Hepatitis A refers to liver inflammation caused by infection with the hepatitis A virus (HAV). The HAV is one of several viruses that can cause hepatitis and is one of the 3 most common hepatitis viruses in the United States. The other 2 are hepatitis B and hepatitis C viruses. The presence of anti-HAV IgM in serum indicates the acute or early convalescent stage of HAV infection. Although several commercial tests are available to aid in diagnosis, the lack of available high titer plasma for positive control, due to the short window of the IgM response following infection (5--10 weeks after exposure) and the low U.S. incidence of the HAV (one in 20,000 or 5 cases per 100,000) is a persistent problem. Samples collected prior to 4 and later than 12 weeks from exposure to HAV often demonstrate anti-HAV IgM titers too low to be useful as a positive control. A low titer stock of anti-hepatitis A (HAV-IgM) with a signal-to-cut-off ratio of &sim3 is abundantly available. It requires at least a 5-fold enrichment before it can be used in medical diagnostic devices. In order to achieve this goal, we have developed a simple two-step process for enrichment. The first step consists of a fractionation of plasma proteins by ammonium sulfate (A/S) precipitation. The second step is the use of a Pellicon concentrator of molecular weight cut-off of 500 kD. Identity of the enriched anti-HAV IgM product was evaluated by SDS-PAGE and Western blotting. The functionality of IgM was evaluated by ELISA, Abbott AxSYM HAVAB-M 2.0, Abbott AxSYM HAVAB 2.0, DiaSorin ETI-HA-IGMK PLUS, and DiaSorin ETI-AB-HAVK PLUS assays. The enriched anti-HAV IgM was formulated in normal human plasma and was found to be stable for 11 days at 37°C. This was translated to 15 months of stability at 2--8°C by the Arrhenius plotting model (Kannen 1964). In addition to the enriched anti-HAV IgM product, the process should be amenable to production of IgM-positive controls from low-titer anti-HBcore IgM, anti-Toxoplasma IgM, and anti-CMV IgM plasma, as well as from other disease-state plasma where high titer IgM plasma is in short supply.
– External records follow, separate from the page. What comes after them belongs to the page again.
Path2Models BMID000000141761: Glycine, serine and threonine metabolism
Organism: Sulfuricurvum kujiense (strain ATCC BAA-921 / DSM 16994 / JCM 11577 / YK-1)
20 reactions and 35 genes.
The model assigns no subsystems; reactions are grouped by the KEGG pathway of their KEGG reaction. Arrows are two-way because the pipeline did not curate directions.

reaction | equation | compartment | EC | gene rule | PMID
MNXR861_i: ATP:L-aspartate 4-phosphotransferase | ATP + L-aspartate(1-) ⇌ 4-phosphonato-L-aspartic acid(2-) + ADP | intracellular | 2.7.2.4 | Sulku_0602 or MetaCyc_GHTQ_616_MONOMER | -
MNXR832_i: L-Aspartate-4-semialdehyde:NADP+ oxidoreductase (phosphorylating) | H(+) + 4-phosphonato-L-aspartic acid(2-) + NADPH ⇌ L-aspartate 4-semialdehyde + NADP(+) + phosphate | intracellular | 1.2.1.11 | Sulku_2087 or MetaCyc_GHTQ_2129_MONOMER | -
MNXR3044_i: L-Homoserine:NAD+ oxidoreductase | H(+) + NADH(2-) + L-aspartate 4-semialdehyde ⇌ L-homoserine zwitterion + NAD(+) | intracellular | 1.1.1.3 | Sulku_2298 | -
MNXR3047_i: ATP:L-homoserine O-phosphotransferase | H(+) + O-phosphonato-L-homoserine(2-) + ADP ⇌ ATP + L-homoserine zwitterion | intracellular | 2.7.1.39 | Sulku_0028 or Sulku_0458 or MetaCyc_GHTQ_472_MONOMER | -
MNXR3045_i: L-homoserine:NADP+ oxidoreductase | H(+) + L-aspartate 4-semialdehyde + NADPH ⇌ L-homoserine zwitterion + NADP(+) | intracellular | 1.1.1.3 | Sulku_2298 or MetaCyc_GHTQ_2349_MONOMER | -
MNXR4184_i: 3-Phospho-D-glycerate:NAD+ 2-oxidoreductase | H(+) + NADH(2-) + 3-phospho-hydroxypyruvate ⇌ 3-phospho-D-glycerate + NAD(+) | intracellular | 1.1.1.95 | Sulku_0886 or Sulku_2398 or MetaCyc_GHTQ_912_MONOMER | -
MNXR4195_i: 2-Phospho-D-glycerate 2,3-phosphomutase | 3-phospho-D-glycerate ⇌ 2-phospho-D-glycerate | intracellular | 5.4.2.1, 5.4.2.4 | Sulku_0020 or Sulku_0362 or MetaCyc_GHTQ_20_MONOMER or MetaCyc_GHTQ_374_MONOMER | -
MNXR5057_i: L-threonine:NAD+ oxidoreductase | 2 H(+) + NADH(2-) + L-2-amino-3-oxobutanoate ⇌ L-threonine zwitterion + NAD(+) | intracellular | 1.1.1.103 | - | -
MNXR5058_i: L-threonine ammonia-lyase (2-oxobutanoate-forming) | NH4(+) + 2-oxobutanoate ⇌ L-threonine zwitterion | intracellular | 4.3.1.19 | Sulku_1439 or MetaCyc_GHTQ_1470_MONOMER | -
MNXR5064_i: O-phospho-L-homoserine phosphate-lyase (adding water;L-threonine-forming) | O-phosphonato-L-homoserine(2-) + H2O ⇌ L-threonine zwitterion + phosphate | intracellular | 4.2.3.1, 4.2.99.2 | Sulku_1019 or MetaCyc_GHTQ_1045_MONOMER | -
MNXR4486_i: O-phospho-L-serine phosphohydrolase | H2O + O-phospho-L-serine ⇌ L-serine + phosphate | intracellular | 3.1.3.2, 3.1.3.26, 3.1.3.3, 3.1.3.8 | Sulku_1886 or MetaCyc_GHTQ_1920_MONOMER | -
MNXR2619_i: 5,10-Methylenetetrahydrofolate:glycine hydroxymethyltransferase | (6R)-5,10-methylenetetrahydrofolate + H2O + glycine ⇌ L-serine + (6S)-5,6,7,8-tetrahydrofolate | intracellular | 2.1.2.1 | Sulku_1163 or Sulku_2669 or MetaCyc_GHTQ_1189_MONOMER or MetaCyc_GHTQ_2730_MONOMER | -
MNXR4812_i: L-serine ammonia-lyase | NH4(+) + pyruvate ⇌ L-serine | intracellular | 4.2.1.13, 4.3.1.15, 4.3.1.17, 4.3.1.19 | Sulku_1439 | -
MNXR58187_i: CDP-diacylglycerol:L-serine 3-phosphatidyltransferase | H(+) + CMP + 3-sn-phosphatidyl-L-serine ⇌ a CDP-diacylglycerol + L-serine | intracellular | 2.7.8.8 | Sulku_0550 or Sulku_1891 or MetaCyc_GHTQ_1925_MONOMER | -
MNXR5139_i: L-serine hydro-lyase [adding 1-C-(indol-3-yl)glycerol 3-phosphate; L-tryptophan and glyceraldehyde-3-phosphate-forming] | H2O + D-glyceraldehyde 3-phosphate + L-tryptophan zwitterion ⇌ L-serine + (1S,2R)-1-C-(indol-3-yl)glycerol 3-phosphate(2-) | intracellular | 4.2.1.20 | Sulku_1566 or Sulku_1983 or MetaCyc_GHTQ_1598_MONOMER or MetaCyc_GHTQ_2024_MONOMER | -
MNXR5465_i: L-Serine:glyoxylate aminotransferase | L-serine + glyoxylate ⇌ glycine + 3-hydroxypyruvate | intracellular | 2.6.1.45 | Sulku_1163 or Sulku_2669 | -
MNXR55550_i: S-aminomethyldihydrolipoylprotein:(6S)-tetrahydrofolate aminomethyltransferase (ammonia-forming) | NH4(+) + dihydrolipoylprotein + (6R)-5,10-methylenetetrahydrofolate ⇌ (6S)-5,6,7,8-tetrahydrofolate + S(8)-aminomethyldihydrolipoylprotein | intracellular | 2.1.2.10 | Sulku_1163 or Sulku_2669 | -
MNXR949_i: Trimethylaminoacetate:L-homosysteine S-methyltransferase | homocysteine zwitterion + betaine ⇌ N,N-dimethylglycine zwitterion + L-methionine zwitterion | intracellular | 2.1.1.5 | Sulku_0142 or Sulku_2714 | -
MNXR314_i: aminoacetone:oxygen oxidoreductase(deaminating) | NH4(+) + hydrogen peroxide + methylglyoxal ⇌ ammonioacetone + H2O + dioxygen | intracellular | 1.4.3.21, 1.4.3.4 | - | -
MNXR32268_i: 3-Phosphoserine:2-oxoglutarate aminotransferase | 2-oxoglutarate + O-phospho-L-serine ⇌ 3-phospho-hydroxypyruvate + L-glutamate | intracellular | 2.6.1.52 | - | -
Thiamine metabolism in Homo sapiens
Subsystem of ecModel_batch (SysBioChalmers/EnzymeConstrained_humanModels), a genome-scale metabolic model of Homo sapiens. It holds 5 reactions and 3 genes.

1. (No1) (HMR_4204No1)
   ATP [cytosol] + thiamin [cytosol] + 0.0040258 prot_Q9H3S4 [extracellular] -> AMP [cytosol] + H+ [cytosol] + thiamin-PP [cytosol]
   Genes: TPK1

2. (No1) (HMR_4206No1)
   ATP [cytosol] + thiamin-PP [cytosol] + 0.0040258 prot_Q9H3S4 [extracellular] -> ADP [cytosol] + thiamin-PPP [cytosol]
   Genes: TPK1

3. (No1) (HMR_4207No1)
   H2O [cytosol] + thiamin-PPP [cytosol] + 1.1574e-06 prot_Q9BU02 [extracellular] -> H+ [cytosol] + Pi [cytosol] + thiamin-PP [cytosol]
   Genes: THTPA

4. (No1) (HMR_4208No1)
   H2O [cytosol] + thiamin-PP [cytosol] + 0.0323 prot_Q9BSD7 [extracellular] -> H+ [cytosol] + Pi [cytosol] + thiamin-P [cytosol]
   Genes: NTPCR

5. (No1) (HMR_8744No1)
   H2O [mitochondria] + thiamin-PP [mitochondria] + 0.0323 prot_Q9BSD7 [extracellular] -> H+ [mitochondria] + Pi [mitochondria] + thiamin-P [mitochondria]
   Genes: NTPCR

机译:甲型肝炎是指由甲型肝炎病毒(HAV)感染引起的肝脏炎症。 HAV是可能引起肝炎的几种病毒之一,并且是美国3种最常见的肝炎病毒之一。其他2种是乙型肝炎和丙型肝炎病毒。血清中存在抗HAV IgM,表明HAV感染处于急性或恢复期。尽管有几种商业测试可用于帮助诊断,但由于感染后(暴露后5--10周)IgM反应时间短且美国HAV发生率较低,因此缺乏可用于阳性对照的高滴度血浆(20,000例中的一个或每100,000中5例)是一个持续存在的问题。暴露于HAV之前4周和之后12周之后收集的样品通常显示出抗HAV IgM滴度太低,无法用作阳性对照。低滴度的抗甲型肝炎病毒(HAV-IgM)的信噪比为&sim3。它至少需要浓缩5倍,才能用于医疗诊断设备。为了实现此目标,我们开发了一个简单的两步富集过程。第一步包括通过硫酸铵(A / S)沉淀分离血浆蛋白。第二步是使用截留分子量为500 kD的Pellicon浓缩器。通过SDS-PAGE和蛋白质印迹评估富集的抗HAV IgM产物的身份。通过ELISA,Abbott AxSYM HAVAB-M 2.0,Abbott AxSYM HAVAB 2.0,DiaSorin ETI-HA-IGMK PLUS和DiaSorin ETI-AB-HAVK PLUS分析评估了IgM的功能。在正常人血浆中配制了丰富的抗HAV IgM,发现在37℃下稳定11天。通过Arrhenius绘图模型(Kannen 1964)将其转换为在2--8°C下15个月的稳定性。除了丰富的抗HAV IgM产品外,该过程还应适用于从低滴度抗HBcore IgM,抗弓形虫IgM和抗CMV IgM血浆以及其他疾病中产生IgM阳性对照状态血浆,其中高滴度IgM血浆供不应求。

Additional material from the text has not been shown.